Multi–class cyanobacterial toxin analysis using hydrophilic interaction liquid chromatography–mass spectrometry

Abstract

Cyanobacteria produce diverse classes of toxins including microcystins, nodularins, anatoxins, cylindrospermopsins and saxitoxins, encompassing a range of chemical properties and mechanisms of toxicity. Comprehensive analysis of these toxins in cyanobacterial, environmental and biological samples generally requires multiple methods of extraction and analysis.

In this work, a method was developed for the major classes of cyanotoxins, which comprised of a three-step liquid-solid extraction method using 75 % CH₃CN with 0.1 % HCOOH and a hydrophilic interaction liquid chromatography (HILIC) elution gradient that provided retention of the less polar microcystins through to the highly polar saxitoxins. Detection was performed by tandem mass spectrometry in selected reaction monitoring mode with positive and negative polarity switching. Identification criteria included matching retention times and product ion ratios with available standards. In-house validation demonstrated good performance of the method including precision ranging from 1.5 (microcystin-LA) to 5.8 (gonyautoxin-2) % RSDs, and detection limits ranging from 0.01 (cylindrospermopsin) to 0.99 (gonyautoxin-3) µg/g in freeze dried material cyanobacteria. Recovery was assessed using spiked non-toxic cyanobacterial samples (Aphanizomenon sp.) and ranged from 83 (neosaxitoxin) to 107 % ([Dha⁷]microcystin-LR).

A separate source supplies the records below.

Organism: Setaria viridis
Source: MapMan bin assignment (PLAZA 5.0)

Genes assigned to this bin (5):
- LOC117852867 (transcription initiation factor IIE subunit beta)
- LOC117853242 (transcription initiation factor IIE subunit beta)
- Sevir.9G257200
- Sevir.9G525400
- Sevir.9G526800

MapMan bin: RNA biosynthesis > RNA polymerase II-dependent transcription > transcription initiation > TFIIe basal transcription factor heterodimer > subunit beta
Identifier: 15.3.3.3.2
Parent terms: is a RNA biosynthesis > RNA polymerase II-dependent transcription > transcription initiation > TFIIe basal transcription factor heterodimer
A KEGG organism pathway
Organism: Pangasianodon hypophthalmus (striped catfish) (Eukaryotes > Animals > Fishes > Siluriformes)

## Reactions
- 3-Methyl-2-oxobutanoic acid => L-Valine. L-Valine + 2-Oxoglutarate <=> 3-Methyl-2-oxobutanoic acid + L-Glutamate (R01214, EC 2.6.1.42). Catalysed by branched-chain amino acid aminotransferase: bcat1 (113532239).
- (S)-3-Methyl-2-oxopentanoic acid => L-Isoleucine. L-Isoleucine + 2-Oxoglutarate <=> (S)-3-Methyl-2-oxopentanoic acid + L-Glutamate (R02199, EC 2.6.1.42). Catalysed by branched-chain amino acid aminotransferase: bcat1.
- L-Threonine => 2-Oxobutanoate. L-Threonine <=> 2-Oxobutanoate + Ammonia (R00996, EC 4.3.1.19). Catalysed by threonine dehydratase: 113544275; L-serine/L-threonine ammonia-lyase: sds (113542475), sdsl (113533750).
- L-Leucine <=> 4-Methyl-2-oxopentanoate. L-Leucine + 2-Oxoglutarate <=> 4-Methyl-2-oxopentanoate + L-Glutamate (R01090, EC 2.6.1.42). Catalysed by branched-chain amino acid aminotransferase: bcat1.

## Compounds on the map
Pyruvate; Acetyl-CoA; 2-Oxobutanoate; L-Leucine; 3-Methyl-2-oxobutanoic acid; L-Valine; L-Threonine; 4-Methyl-2-oxopentanoate; L-Isoleucine; (S)-3-Methyl-2-oxopentanoic acid; 2-Methylmaleate; alpha-Isopropylmalate; (R)-2-Methylmalate; 2-Isopropylmaleate; 3-Hydroxy-3-methyl-2-oxobutanoic acid; (2S)-2-Isopropyl-3-oxosuccinate; (R)-2,3-Dihydroxy-3-methylbutanoate; (2R,3S)-3-Isopropylmalate; (S)-2-Aceto-2-hydroxybutanoate; (R)-2,3-Dihydroxy-3-methylpentanoate; (S)-2-Acetolactate; D-erythro-3-Methylmalate; (R)-3-Hydroxy-3-methyl-2-oxopentanoate

This pathway is Valine, leucine and isoleucine biosynthesis - Pangasianodon hypophthalmus (striped catfish).
KEGG pathway phyp00290
Class: Metabolism > Amino acid metabolism

## Related pathways
- Glycine, serine and threonine metabolism; Valine, leucine and isoleucine degradation; Pyruvate metabolism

As a demonstration of application, toxin profiles in cyanobacterial cultures, benthic and planktonic cyanobacteria field samples, and shellfish reference materials were successfully evaluated. The procedure is also amenable for extension to other polar toxin classes including domoic acid and guanitoxin. With increasing reports of cyanobacterial blooms globally, the method represents a powerful quantitative screening tool for measuring cyanotoxins across a broad range of samples.